Of all the lines below, output only those starting at the one with "- cobalt-precorrin 8" and ending at the one with "- S-Adenosyl-L-methionine + Uroporphyrinogen", both ends included, exactly as written.

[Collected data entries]
_ _ _ _ _ _ _
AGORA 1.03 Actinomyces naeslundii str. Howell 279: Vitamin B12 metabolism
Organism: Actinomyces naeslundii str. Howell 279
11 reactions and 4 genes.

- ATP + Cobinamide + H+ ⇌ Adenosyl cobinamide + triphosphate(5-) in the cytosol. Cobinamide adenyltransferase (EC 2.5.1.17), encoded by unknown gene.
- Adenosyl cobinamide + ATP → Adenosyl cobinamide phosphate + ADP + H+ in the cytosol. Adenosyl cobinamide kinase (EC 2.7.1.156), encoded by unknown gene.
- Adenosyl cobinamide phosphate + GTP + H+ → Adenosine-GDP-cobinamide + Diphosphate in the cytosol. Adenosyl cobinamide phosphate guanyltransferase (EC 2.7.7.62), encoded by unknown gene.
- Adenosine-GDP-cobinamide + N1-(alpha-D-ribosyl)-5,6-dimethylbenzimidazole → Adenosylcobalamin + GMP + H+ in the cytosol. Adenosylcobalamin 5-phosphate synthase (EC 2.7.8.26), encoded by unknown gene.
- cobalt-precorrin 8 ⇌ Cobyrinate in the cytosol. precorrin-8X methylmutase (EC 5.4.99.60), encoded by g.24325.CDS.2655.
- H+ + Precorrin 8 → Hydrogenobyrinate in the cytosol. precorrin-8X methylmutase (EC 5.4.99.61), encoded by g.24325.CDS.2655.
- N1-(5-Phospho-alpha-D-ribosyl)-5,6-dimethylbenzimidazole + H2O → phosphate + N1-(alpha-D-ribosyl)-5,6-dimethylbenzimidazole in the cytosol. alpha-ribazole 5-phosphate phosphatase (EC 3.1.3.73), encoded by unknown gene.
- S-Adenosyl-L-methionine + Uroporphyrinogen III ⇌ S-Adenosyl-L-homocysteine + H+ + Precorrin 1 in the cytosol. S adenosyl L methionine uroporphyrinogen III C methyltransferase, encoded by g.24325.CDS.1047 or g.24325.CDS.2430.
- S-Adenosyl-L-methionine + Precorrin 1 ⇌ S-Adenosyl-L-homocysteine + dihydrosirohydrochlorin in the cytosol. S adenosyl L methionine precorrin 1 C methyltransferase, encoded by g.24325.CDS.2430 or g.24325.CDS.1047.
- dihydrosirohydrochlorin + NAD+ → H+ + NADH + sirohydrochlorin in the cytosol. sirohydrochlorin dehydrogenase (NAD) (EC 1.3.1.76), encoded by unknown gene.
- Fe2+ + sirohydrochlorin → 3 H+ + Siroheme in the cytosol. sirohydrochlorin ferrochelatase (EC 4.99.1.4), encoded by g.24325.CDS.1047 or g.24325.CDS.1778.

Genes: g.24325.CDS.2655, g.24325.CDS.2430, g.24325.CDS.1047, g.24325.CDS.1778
_ _ _ _ _ _ _
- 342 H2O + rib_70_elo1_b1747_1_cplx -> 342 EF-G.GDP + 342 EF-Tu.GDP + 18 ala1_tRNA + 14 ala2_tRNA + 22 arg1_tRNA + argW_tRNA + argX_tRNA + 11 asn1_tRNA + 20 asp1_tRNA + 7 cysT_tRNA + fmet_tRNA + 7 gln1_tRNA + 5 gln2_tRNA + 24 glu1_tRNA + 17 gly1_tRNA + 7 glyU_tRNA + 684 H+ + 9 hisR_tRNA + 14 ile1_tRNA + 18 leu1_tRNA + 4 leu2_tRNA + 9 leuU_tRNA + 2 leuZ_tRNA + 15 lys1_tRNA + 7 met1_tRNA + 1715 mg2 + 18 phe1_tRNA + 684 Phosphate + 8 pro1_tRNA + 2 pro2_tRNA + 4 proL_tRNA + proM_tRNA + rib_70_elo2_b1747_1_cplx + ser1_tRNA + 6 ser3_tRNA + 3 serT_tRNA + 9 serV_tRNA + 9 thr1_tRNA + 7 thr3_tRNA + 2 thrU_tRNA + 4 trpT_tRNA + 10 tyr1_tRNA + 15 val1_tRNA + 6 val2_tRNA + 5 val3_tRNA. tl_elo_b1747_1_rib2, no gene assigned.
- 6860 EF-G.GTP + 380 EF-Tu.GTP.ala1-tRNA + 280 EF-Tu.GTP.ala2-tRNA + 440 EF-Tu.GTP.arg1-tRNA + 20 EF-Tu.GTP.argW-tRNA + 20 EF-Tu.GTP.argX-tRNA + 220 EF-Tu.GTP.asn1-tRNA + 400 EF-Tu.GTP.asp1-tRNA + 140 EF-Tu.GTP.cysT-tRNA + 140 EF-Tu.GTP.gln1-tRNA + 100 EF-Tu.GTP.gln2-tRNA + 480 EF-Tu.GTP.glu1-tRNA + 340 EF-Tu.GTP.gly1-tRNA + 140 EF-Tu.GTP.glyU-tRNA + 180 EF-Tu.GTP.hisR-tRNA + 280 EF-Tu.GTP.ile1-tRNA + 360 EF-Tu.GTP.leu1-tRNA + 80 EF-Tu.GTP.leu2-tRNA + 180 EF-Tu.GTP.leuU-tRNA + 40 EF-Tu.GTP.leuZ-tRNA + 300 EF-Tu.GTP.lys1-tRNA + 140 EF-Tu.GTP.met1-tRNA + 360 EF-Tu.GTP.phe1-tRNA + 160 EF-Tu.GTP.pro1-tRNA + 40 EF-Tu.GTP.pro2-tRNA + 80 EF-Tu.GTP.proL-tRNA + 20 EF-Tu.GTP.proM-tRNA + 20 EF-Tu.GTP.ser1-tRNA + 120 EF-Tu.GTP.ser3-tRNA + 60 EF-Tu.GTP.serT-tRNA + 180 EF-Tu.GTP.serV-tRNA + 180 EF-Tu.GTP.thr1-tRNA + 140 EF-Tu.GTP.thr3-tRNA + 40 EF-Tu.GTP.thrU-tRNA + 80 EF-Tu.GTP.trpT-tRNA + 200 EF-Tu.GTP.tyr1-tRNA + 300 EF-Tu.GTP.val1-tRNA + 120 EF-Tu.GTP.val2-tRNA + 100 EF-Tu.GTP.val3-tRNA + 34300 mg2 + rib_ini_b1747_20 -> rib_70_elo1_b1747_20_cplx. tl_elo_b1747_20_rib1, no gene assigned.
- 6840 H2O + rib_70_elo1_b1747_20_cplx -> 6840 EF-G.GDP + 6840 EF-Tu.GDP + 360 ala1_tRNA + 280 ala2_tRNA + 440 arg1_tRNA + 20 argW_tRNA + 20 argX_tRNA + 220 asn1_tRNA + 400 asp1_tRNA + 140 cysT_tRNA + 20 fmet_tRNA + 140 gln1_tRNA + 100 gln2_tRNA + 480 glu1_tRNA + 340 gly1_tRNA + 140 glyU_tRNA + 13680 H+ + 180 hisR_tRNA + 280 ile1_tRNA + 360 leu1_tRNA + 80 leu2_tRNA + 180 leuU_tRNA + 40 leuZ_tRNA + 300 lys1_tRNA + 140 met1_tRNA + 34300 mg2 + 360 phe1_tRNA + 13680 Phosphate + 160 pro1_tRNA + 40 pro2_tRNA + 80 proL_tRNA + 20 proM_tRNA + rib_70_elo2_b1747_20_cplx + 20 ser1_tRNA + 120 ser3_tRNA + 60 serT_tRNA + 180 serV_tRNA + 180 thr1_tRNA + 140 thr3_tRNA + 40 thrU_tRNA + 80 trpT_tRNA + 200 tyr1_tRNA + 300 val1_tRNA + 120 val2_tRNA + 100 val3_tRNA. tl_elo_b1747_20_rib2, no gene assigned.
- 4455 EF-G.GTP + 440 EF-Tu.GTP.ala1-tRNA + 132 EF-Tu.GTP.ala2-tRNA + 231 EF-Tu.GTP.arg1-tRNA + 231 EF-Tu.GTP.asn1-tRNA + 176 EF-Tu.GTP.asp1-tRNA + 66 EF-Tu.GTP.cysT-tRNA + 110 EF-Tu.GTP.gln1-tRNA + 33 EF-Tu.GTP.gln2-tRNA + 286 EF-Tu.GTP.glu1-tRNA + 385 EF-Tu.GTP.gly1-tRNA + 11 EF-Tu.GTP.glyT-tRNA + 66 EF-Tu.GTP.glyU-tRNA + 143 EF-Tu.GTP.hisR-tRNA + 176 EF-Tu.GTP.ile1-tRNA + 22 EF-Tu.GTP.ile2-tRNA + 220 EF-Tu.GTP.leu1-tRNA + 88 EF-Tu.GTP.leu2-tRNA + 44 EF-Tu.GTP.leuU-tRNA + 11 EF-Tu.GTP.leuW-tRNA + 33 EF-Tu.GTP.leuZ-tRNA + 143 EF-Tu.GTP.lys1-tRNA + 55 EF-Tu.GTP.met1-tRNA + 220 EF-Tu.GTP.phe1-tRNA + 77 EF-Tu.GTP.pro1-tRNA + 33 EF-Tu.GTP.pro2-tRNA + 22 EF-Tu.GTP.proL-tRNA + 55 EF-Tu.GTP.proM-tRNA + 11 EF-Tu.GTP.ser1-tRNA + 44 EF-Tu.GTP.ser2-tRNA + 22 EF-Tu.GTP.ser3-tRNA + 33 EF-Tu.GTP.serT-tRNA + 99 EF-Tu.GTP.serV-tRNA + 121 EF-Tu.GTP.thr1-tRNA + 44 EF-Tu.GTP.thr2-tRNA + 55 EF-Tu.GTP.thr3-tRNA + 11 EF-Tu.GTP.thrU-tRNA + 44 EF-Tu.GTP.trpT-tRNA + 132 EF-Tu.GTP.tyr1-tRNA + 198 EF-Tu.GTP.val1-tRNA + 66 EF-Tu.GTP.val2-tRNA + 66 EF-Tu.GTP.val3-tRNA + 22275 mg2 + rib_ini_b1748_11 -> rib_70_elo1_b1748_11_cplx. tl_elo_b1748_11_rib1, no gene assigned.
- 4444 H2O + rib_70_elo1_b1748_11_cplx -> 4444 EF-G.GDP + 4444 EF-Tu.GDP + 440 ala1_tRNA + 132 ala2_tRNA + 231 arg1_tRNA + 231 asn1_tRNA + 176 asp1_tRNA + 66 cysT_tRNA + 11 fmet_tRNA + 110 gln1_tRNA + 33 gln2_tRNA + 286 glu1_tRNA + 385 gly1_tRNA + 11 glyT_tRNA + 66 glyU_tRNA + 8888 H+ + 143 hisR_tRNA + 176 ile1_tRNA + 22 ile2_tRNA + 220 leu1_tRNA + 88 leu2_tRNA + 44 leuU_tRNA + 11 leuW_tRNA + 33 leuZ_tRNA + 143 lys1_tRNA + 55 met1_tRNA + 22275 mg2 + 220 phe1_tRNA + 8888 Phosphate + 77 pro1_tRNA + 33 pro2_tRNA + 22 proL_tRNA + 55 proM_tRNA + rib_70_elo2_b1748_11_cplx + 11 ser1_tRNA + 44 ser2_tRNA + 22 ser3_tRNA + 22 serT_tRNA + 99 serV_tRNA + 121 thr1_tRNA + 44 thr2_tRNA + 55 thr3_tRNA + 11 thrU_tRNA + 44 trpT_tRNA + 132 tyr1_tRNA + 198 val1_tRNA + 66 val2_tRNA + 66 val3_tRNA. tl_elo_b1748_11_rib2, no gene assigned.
_ _ _ _ _ _ _
■ Response to this task
- cobalt-precorrin 8 ⇌ Cobyrinate in the cytosol. precorrin-8X methylmutase (EC 5.4.99.60), encoded by g.24325.CDS.2655.
- H+ + Precorrin 8 → Hydrogenobyrinate in the cytosol. precorrin-8X methylmutase (EC 5.4.99.61), encoded by g.24325.CDS.2655.
- N1-(5-Phospho-alpha-D-ribosyl)-5,6-dimethylbenzimidazole + H2O → phosphate + N1-(alpha-D-ribosyl)-5,6-dimethylbenzimidazole in the cytosol. alpha-ribazole 5-phosphate phosphatase (EC 3.1.3.73), encoded by unknown gene.
- S-Adenosyl-L-methionine + Uroporphyrinogen III ⇌ S-Adenosyl-L-homocysteine + H+ + Precorrin 1 in the cytosol. S adenosyl L methionine uroporphyrinogen III C methyltransferase, encoded by g.24325.CDS.1047 or g.24325.CDS.2430.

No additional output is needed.